Sidi Boughaba en mars 2025 / Ph. SPANA
Durant les années de sécheresse, le lac a également connu une sédimentation importante en provenance des bassins versants. «Ce mécanisme a impacté la zone aquatique et étranglé certaines parties du lac, où l'eau ne circule plus sur près d'un kilomètre pour une étendue de six kilomètres», explique Abdeslam Bouchefra.
«Le niveau d'eau a baissé et avec l'accumulation des sédiments dans le lac, la végétation terrestre s'est installée, empêchant l'eau de circuler entre les deux parties et réduisant la surface hydrique.
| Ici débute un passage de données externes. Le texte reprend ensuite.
BRD-K39987650_-666_MCF7_6.0_h_10.0_um
Homo sapiens, Harmonizome dataset LINCS L1000 CMAP Signatures of Differentially Expressed Genes for Small Molecules

Set type: small molecule perturbation
Association: gene-small molecule associations by differential expression of gene following small molecule perturbation
Measurement: gene expression by L1000 assay

Increased expression (26):
1060P11.3 BRD4 CCN2 CENPE CLU DUSP1 EZR FGF13 FOS KDM3A NKTR NTS OGT PNISR PRRC2C PUM1 RBMS1 RPL38 SERPINB2 SFRP1 SLC22A4 SRRM2 STOM TCF7L2 THBS1
ZMYM2

Decreased expression (19):
CCNF, FEZ1, BLNK, IGL, PIK3R1, ANP32A, DNM1L, CCND2, BCHE, SLC37A4, IGKV4-1, TRAPPC4, SKP2, F12, IGKV1-5, NRN1, THYN1, H2AX, CXCL13
Silenced gene: TMBIM4
Species: Homo sapiens
Database: CM4AI KOLF21J CRISPRi Gene Perturbation Atlas, Harmonizome

Up-regulated genes (260):
RNF183 IL11 NAP1L3 GALNT9 PRDM12 OR56A3 CPM TCP11 CHCT1 FADS1 PLEKHA5 TRPC5OS LURAP1L GSTM2 SEMA3B AJM1 C2orf78 PLAAT4 ZSCAN22 NLRP7 IRX4 IL40 TSGA13 OR2AT4 DXO
HACE1 ZNF251 PKN2 HEATR9 HJV PCDH12 YJU2B C10orf105 TDRD10 ADGRD1 SERTAD3 FAT2 SLC5A2 OXT ARHGAP20 SF3B2 CYP3A43 CACNG4 ECM1 KCNE2 HSPA6 WFDC8 HCLS1 PDK1 NFAM1
LNX2 PTP4A1 BMP5 BLACAT1 SLC4A9 KLF14 GJD4 ZNF282 PKHD1L1 CADM2 ALOXE3 LDB3 GNAT3 RSPH10B2 CCN5 TIGD3 PRR4 RIIAD1 PROZ ESR1 GRB10 FMO3 CD28 GADL1 ELF4
GAPDHS PHLPP1 DMWD LY6G5C EIF2D CD4 FAM186A TFEB SPINT4 CTCF PLIN4 C1orf105 ZFYVE27 S100A1 TM4SF4 SPIN1 EIF2A LRCOL1 MEOX2 PEAR1 RASA4 CUEDC1 IKZF4 SPMIP8 ACOT6
NPFFR1 CTXND1 OR9Q1 CAVIN2 RAB40AL ITCH MEIOSIN ZIM2 RTN4RL1 TMEM132D TEX19 ERCC6L NR0B1 CAPS2 KIAA0232 IRX3 TEX12 C11orf86 SHE PRSS33 SLC7A9 TM9SF3 SAMD11 IGFBP1 SLC17A3
HAPLN2 CPLANE2 RIPOR1 SERTM2 DUSP16 HDAC4 PTGIR ISLR2 MYLK2 TRIM28 CER1 MYL10 SMIM42 NANOGNB FAS ARGLU1 GPRC5D EXOC3L1 PRDM7 SYPL2 GOLGA6L4 GPAT3 C2CD4B PLET1 SCNN1D
SMIM43 PRIM2 SPDEF CMTM1 BAAT RANBP3L PDE7A CLEC20A FAM90A1 CPO SMPD1 MCHR2 SLC22A9 GRM5 ITGA11 TRIM37 DTNBP1 ARSF SLC2A13 KISS1 SCYL3 MUC16 LRRC8E RSAD2 GPR83
SULT2A1 SFTPD SLC9B1 SDSL ADAM29 ANKRD53 SAPCD1 SLCO1B1 KIF12 PEAK3 FGFR1OP2 GAGE10 NLRP6 CDYL2 GRID2IP ADH5 PLCL2 RNF39 KTN1 SPINK14 ABCC2 LRRC73 SBSN TPCN1 GREM2
NEUROG3 OR2A14 MIER2 FAM177B GMFG TTC22 HBA1 P2RY11 PKD2L1 RAB5B ODF1 SIGLEC15 ANXA1 TGIF1 EPSTI1 NSMCE1 MT1A LRRC63 CTSS TMED6 CKAP5 ADCY5 PLGLB1 CNGB1 DRC3
POPDC2 MLN UBQLN3 FNDC11 MMP10 CSF1R FPGS WFDC13 TDRD1 NOP9 CNTNAP4 CORO6 NR2F2 MYEOV OTOA SHOC2 COL11A2 CD37 GRM6 EPPIN SS18 PRSS36 ACTA1 PSMF1 FAM209A
EGFL8 CCDC83 CYGB DMRTC1B SAP25 FBXL14 GRK7 LPAR5 HTD2 ATAD2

Bien entendu, ce phénomène peut être naturel, mais il est accéléré par des facteurs comme les pâturages ou l'érosion. Ici, le défi pour l'avenir du lac de Sidi Boughaba est surtout la sédimentation et la sécheresse. Des solutions techniques existent, mais elles demandent des moyens importants.»
Les pouvoirs locaux ont leur part de responsabilité dans la conservation
En février dernier, la direction régionale de l’Agence nationale des eaux et forêts (ANEF) de Rabat-Salé-Kénitra a dévoilé le Plan d’aménagement et de gestion de la zone humide de Sidi Boughaba, en collaboration avec la SPANA. Ce plan vise à «fédérer l’ensemble des acteurs autour d’une vision commune pour la conservation et la valorisation des services écosystémiques rendus par cette zone humide».
Le lac de Sidi Boughaba avant les récentes précipitations / Ph. SPANA
À ce titre, Abdeslam Bouchefra interpelle sur le rôle des pouvoirs locaux et élus dans la conservation des zones humides au Maroc. «Une autre qualification a été lancée pour les Villes Ramsar, dont Ifrane fait partie. Récemment, Mehdia s’y est ajoutée, en attendant de recevoir sa certification au COP 15 de la Convention Ramsar, en juillet prochain», nous a-t-il déclaré.
Selon l’acteur associatif, «il s’agit d’un pas salutaire d’une grande importance, en reconnaissance des efforts collectifs de conservation de la zone humide de Mehdia par les pouvoirs publics, les spécialistes et les associations».
«L’initiative des Villes Ramsar implique l’engagement des municipalités à soutenir la pérennité et la durabilité des zones humides», souligne Abdeslam Bouchefra, pour qui c’est «un message fort aux pouvoirs locaux, afin de garantir la préservation de ces écosystèmes fragiles».